→ **What needs to be done**: Scan the records below and copy every line that contains the string "Parent".

*** Exercise data Section Begins ***

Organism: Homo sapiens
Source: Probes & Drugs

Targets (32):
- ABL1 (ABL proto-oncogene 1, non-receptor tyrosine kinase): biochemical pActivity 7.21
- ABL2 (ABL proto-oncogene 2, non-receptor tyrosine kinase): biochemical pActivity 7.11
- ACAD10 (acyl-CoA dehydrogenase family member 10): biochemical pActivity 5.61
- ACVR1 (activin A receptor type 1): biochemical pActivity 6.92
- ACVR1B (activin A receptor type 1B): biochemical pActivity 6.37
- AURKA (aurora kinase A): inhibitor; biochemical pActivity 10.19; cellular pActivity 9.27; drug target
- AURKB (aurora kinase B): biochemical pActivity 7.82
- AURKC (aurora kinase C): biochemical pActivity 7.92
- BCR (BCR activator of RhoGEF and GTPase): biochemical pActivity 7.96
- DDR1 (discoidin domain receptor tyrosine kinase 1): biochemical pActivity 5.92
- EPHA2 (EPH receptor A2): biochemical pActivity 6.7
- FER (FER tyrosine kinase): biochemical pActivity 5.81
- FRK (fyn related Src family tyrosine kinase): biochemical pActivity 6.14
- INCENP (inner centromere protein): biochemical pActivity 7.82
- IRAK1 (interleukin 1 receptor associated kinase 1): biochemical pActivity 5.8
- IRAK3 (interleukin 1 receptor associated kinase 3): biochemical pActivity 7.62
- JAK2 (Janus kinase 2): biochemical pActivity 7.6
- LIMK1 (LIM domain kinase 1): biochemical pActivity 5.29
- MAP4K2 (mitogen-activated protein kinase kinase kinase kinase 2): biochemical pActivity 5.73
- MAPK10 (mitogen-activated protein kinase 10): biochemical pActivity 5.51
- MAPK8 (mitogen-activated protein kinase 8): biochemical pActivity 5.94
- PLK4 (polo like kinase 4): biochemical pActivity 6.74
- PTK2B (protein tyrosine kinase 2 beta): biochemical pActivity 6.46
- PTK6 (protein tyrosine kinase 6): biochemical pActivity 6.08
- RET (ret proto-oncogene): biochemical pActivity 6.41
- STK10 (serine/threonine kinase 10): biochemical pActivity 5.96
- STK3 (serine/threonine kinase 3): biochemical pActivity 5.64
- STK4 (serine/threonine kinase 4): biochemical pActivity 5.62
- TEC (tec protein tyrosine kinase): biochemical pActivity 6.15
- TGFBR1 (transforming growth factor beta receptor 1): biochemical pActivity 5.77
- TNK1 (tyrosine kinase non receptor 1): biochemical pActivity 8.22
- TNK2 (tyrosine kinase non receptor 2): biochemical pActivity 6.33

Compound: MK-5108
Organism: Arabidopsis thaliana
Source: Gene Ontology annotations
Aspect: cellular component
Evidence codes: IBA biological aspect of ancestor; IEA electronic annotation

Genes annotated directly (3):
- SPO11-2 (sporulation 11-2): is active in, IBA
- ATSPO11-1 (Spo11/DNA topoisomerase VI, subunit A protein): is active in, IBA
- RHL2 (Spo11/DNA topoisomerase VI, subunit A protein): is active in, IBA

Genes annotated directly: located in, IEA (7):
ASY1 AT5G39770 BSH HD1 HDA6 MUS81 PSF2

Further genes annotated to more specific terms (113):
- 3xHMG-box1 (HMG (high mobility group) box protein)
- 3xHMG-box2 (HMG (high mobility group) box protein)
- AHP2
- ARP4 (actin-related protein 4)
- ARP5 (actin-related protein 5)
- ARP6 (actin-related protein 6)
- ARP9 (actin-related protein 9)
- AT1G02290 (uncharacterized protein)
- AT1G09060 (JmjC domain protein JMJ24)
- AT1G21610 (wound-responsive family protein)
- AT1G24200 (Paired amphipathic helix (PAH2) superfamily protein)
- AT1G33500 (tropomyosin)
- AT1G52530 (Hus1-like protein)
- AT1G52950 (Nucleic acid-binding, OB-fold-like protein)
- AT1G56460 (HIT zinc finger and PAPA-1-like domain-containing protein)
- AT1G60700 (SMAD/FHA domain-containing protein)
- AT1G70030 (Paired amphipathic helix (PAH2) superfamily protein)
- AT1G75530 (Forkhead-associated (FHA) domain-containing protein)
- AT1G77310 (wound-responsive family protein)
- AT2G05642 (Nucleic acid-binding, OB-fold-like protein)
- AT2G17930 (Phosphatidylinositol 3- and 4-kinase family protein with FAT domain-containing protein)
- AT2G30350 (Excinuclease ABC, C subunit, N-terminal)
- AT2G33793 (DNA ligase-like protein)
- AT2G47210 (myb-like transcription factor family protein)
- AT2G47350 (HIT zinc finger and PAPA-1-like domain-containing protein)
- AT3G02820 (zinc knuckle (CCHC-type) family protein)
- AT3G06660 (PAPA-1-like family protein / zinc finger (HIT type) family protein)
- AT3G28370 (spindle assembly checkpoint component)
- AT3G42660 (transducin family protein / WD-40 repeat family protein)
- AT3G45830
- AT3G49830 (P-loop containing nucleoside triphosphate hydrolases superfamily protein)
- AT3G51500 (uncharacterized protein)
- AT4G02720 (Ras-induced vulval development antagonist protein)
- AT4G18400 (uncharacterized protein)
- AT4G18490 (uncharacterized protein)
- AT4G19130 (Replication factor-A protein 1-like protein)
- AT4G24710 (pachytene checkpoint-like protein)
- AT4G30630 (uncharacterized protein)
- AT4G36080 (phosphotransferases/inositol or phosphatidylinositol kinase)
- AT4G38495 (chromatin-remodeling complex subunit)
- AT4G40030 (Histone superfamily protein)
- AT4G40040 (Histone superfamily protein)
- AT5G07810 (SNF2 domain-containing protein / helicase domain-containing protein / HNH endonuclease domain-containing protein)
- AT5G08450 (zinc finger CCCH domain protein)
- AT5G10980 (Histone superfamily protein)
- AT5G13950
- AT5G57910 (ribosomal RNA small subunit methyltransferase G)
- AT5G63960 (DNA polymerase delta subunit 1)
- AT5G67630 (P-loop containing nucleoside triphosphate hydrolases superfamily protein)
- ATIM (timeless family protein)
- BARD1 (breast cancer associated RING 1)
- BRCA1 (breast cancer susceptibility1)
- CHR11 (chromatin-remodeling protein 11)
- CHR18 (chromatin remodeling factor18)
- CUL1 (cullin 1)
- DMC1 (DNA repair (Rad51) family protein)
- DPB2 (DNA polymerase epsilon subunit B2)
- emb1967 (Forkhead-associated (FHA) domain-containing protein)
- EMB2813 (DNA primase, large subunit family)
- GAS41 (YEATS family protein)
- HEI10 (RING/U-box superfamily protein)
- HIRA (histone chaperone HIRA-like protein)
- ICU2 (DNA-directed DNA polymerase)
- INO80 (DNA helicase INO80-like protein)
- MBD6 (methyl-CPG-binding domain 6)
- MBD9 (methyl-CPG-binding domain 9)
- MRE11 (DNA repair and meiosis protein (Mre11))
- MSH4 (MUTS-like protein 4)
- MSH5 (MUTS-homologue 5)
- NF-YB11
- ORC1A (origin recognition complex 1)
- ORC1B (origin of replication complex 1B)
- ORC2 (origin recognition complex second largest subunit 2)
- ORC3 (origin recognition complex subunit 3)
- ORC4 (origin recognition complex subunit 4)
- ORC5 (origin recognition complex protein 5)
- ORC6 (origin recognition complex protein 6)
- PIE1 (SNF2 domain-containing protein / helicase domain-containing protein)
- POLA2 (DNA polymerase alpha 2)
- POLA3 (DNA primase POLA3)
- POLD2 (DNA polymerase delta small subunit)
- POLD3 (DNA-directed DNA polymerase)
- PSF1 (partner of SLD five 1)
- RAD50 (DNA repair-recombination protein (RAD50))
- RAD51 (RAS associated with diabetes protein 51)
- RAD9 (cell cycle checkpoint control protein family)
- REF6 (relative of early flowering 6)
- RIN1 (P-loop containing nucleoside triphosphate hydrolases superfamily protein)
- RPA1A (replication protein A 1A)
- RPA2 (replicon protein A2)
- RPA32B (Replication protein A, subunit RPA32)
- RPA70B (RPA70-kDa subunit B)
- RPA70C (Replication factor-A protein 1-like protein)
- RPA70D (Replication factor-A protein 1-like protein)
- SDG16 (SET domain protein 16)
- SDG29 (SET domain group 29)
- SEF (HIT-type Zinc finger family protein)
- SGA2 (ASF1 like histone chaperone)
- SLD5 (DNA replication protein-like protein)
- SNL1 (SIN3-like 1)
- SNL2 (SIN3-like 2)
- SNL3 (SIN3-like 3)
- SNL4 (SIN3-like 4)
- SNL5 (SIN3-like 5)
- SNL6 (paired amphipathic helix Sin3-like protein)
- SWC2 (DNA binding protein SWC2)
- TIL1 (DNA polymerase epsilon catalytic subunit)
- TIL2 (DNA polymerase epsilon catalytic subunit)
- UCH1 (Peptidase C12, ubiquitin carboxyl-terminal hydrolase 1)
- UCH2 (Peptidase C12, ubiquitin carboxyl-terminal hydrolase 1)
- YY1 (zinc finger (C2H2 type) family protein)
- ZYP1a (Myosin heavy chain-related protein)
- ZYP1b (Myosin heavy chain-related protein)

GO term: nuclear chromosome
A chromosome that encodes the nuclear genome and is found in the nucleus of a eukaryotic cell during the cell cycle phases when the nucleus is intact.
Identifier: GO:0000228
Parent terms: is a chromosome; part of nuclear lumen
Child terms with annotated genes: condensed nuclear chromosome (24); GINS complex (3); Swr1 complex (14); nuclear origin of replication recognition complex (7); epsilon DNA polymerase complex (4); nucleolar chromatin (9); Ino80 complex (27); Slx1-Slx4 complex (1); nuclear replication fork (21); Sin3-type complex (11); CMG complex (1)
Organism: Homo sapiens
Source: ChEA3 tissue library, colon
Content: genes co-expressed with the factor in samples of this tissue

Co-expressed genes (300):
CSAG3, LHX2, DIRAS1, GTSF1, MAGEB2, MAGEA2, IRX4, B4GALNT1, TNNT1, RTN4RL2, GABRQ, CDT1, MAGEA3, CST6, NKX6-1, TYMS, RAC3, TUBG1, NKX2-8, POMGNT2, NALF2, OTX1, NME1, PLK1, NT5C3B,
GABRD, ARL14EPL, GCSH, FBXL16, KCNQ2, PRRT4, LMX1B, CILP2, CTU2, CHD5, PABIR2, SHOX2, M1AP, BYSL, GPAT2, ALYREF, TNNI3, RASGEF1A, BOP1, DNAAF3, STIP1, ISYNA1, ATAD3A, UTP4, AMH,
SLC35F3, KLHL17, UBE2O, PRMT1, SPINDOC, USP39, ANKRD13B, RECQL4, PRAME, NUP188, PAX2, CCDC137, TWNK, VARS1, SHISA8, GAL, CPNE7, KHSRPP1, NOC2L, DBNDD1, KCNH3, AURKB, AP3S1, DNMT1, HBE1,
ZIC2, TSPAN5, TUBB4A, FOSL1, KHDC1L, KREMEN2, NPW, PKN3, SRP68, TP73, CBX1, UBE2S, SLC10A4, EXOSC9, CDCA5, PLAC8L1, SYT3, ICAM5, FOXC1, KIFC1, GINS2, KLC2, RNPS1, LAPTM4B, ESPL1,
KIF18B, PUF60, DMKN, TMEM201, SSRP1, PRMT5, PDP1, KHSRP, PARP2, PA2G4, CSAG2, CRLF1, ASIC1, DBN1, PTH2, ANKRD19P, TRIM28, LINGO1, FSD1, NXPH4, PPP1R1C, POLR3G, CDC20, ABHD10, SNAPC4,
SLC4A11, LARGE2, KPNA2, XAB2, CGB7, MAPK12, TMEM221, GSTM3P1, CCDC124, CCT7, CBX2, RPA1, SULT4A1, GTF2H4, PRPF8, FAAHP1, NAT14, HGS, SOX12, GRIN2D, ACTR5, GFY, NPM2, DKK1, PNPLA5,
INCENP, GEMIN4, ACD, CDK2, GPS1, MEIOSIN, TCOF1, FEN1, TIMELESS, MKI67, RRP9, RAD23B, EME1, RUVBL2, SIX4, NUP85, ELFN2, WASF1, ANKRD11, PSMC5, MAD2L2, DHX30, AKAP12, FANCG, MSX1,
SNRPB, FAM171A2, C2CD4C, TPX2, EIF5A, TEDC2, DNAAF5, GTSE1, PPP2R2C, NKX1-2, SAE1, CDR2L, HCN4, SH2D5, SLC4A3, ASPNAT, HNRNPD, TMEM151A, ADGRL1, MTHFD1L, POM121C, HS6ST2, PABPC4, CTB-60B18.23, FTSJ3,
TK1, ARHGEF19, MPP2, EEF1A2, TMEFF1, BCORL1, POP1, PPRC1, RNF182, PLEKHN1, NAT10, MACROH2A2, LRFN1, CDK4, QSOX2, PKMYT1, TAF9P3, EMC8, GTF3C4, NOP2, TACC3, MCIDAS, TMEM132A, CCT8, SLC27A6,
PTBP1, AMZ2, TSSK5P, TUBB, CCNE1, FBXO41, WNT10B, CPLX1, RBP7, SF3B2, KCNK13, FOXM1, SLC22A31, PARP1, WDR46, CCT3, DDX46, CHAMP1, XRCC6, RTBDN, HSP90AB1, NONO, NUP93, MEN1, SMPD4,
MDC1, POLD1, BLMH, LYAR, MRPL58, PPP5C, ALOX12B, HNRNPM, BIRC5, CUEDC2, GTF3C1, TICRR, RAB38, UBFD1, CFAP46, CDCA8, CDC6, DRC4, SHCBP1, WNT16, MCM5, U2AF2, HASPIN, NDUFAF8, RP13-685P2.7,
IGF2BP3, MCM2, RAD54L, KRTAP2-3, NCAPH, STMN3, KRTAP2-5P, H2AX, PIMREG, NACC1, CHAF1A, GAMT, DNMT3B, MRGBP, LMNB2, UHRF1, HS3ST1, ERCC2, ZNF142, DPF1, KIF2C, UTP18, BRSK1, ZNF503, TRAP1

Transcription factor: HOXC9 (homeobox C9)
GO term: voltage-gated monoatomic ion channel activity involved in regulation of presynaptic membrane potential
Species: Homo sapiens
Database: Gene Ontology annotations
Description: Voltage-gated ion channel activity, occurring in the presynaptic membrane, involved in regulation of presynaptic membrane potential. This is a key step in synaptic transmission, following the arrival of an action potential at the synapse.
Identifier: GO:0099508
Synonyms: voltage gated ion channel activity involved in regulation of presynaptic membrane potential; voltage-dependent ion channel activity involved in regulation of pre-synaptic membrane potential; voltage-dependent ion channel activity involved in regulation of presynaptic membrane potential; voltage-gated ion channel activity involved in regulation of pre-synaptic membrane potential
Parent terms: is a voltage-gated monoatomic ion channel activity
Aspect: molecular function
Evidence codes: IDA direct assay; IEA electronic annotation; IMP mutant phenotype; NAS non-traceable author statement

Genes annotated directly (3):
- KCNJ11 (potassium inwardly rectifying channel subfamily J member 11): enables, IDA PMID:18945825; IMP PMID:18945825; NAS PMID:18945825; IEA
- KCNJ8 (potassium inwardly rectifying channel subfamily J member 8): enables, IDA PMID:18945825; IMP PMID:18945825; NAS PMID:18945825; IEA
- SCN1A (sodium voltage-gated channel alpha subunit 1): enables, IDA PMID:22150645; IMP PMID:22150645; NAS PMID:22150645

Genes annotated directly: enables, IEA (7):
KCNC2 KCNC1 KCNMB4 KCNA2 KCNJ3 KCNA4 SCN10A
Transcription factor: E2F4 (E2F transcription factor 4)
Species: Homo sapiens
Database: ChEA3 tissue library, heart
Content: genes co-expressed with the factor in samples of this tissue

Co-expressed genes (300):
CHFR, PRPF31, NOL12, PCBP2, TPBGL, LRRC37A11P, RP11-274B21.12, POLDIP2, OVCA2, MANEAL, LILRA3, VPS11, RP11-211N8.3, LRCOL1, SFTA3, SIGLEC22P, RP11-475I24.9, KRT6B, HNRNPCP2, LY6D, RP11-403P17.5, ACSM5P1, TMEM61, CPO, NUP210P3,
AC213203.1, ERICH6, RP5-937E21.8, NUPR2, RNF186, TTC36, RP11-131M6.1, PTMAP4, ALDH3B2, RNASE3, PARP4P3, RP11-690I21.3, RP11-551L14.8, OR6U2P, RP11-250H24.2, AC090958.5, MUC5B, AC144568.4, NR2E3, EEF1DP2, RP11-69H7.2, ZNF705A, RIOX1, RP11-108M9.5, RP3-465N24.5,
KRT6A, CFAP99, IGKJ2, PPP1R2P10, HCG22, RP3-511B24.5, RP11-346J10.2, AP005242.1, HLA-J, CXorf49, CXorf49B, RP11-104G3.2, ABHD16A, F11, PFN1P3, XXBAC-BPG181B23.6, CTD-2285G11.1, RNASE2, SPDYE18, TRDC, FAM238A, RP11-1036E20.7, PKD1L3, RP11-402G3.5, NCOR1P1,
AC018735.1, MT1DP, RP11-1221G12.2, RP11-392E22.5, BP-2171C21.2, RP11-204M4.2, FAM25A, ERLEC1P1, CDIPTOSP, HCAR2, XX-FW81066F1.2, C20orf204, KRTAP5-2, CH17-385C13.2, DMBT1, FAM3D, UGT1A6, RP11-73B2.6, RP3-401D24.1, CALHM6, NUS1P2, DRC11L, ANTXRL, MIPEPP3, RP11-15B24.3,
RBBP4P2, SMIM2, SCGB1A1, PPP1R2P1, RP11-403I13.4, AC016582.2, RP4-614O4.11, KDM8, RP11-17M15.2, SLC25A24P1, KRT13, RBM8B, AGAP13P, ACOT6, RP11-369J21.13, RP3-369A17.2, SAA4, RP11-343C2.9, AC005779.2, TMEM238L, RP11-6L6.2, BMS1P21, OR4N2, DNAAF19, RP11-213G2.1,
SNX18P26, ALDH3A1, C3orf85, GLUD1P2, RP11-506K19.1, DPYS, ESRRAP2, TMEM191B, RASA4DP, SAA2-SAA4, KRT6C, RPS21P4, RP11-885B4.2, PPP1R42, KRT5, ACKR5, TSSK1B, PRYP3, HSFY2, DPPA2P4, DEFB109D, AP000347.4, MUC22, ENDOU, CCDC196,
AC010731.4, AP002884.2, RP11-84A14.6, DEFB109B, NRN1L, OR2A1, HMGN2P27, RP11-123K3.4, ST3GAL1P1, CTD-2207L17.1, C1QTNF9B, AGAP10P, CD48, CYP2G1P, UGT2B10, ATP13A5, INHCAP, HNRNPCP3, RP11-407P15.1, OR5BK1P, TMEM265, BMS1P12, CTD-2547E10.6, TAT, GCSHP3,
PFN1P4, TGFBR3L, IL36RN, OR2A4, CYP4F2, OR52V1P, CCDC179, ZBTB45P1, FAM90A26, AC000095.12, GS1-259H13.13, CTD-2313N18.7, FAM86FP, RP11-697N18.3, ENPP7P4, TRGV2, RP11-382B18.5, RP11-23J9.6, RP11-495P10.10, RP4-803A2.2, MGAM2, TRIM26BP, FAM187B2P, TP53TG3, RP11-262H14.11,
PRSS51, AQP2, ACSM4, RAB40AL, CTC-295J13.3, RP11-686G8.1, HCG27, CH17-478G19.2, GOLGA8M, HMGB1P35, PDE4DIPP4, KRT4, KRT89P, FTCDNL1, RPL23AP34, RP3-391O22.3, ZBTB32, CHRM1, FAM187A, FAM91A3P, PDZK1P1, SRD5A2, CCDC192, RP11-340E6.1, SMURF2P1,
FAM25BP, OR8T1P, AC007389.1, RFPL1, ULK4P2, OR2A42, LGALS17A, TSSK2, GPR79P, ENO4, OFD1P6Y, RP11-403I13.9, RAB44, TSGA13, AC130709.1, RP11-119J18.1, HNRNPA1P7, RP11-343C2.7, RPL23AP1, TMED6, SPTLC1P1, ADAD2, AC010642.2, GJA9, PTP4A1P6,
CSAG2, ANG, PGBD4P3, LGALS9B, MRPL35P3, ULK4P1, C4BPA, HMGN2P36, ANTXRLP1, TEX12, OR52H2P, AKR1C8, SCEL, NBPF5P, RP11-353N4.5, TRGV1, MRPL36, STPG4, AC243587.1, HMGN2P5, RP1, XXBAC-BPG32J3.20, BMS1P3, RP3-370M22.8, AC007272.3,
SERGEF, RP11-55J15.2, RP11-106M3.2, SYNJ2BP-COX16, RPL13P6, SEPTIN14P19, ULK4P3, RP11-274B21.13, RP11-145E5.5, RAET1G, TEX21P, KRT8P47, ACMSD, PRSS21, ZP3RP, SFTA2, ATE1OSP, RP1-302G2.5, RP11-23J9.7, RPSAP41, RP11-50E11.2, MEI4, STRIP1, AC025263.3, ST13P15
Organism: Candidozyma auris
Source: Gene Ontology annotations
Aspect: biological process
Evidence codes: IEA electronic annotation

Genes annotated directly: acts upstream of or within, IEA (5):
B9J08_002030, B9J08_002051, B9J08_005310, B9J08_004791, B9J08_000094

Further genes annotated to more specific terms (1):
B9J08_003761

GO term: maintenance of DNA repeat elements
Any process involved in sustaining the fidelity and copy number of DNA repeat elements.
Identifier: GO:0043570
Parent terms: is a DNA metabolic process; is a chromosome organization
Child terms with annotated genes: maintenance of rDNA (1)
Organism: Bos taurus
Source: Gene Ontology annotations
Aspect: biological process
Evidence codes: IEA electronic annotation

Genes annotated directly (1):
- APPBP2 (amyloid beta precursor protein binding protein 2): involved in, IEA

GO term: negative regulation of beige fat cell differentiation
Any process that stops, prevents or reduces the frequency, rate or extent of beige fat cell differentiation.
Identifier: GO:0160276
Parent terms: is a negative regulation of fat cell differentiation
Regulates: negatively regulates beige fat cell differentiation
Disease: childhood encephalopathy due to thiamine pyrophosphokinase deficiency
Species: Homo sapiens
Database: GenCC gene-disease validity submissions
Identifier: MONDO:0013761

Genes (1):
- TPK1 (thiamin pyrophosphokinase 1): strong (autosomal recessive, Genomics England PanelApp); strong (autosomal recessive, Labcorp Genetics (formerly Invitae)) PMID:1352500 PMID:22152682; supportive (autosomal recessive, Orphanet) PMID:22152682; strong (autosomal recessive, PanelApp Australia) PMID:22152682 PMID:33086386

*** Exercise data Section Ends ***

→ **Answer box**:
Parent terms: is a chromosome; part of nuclear lumen
Parent terms: is a voltage-gated monoatomic ion channel activity
Parent terms: is a DNA metabolic process; is a chromosome organization
Parent terms: is a negative regulation of fat cell differentiation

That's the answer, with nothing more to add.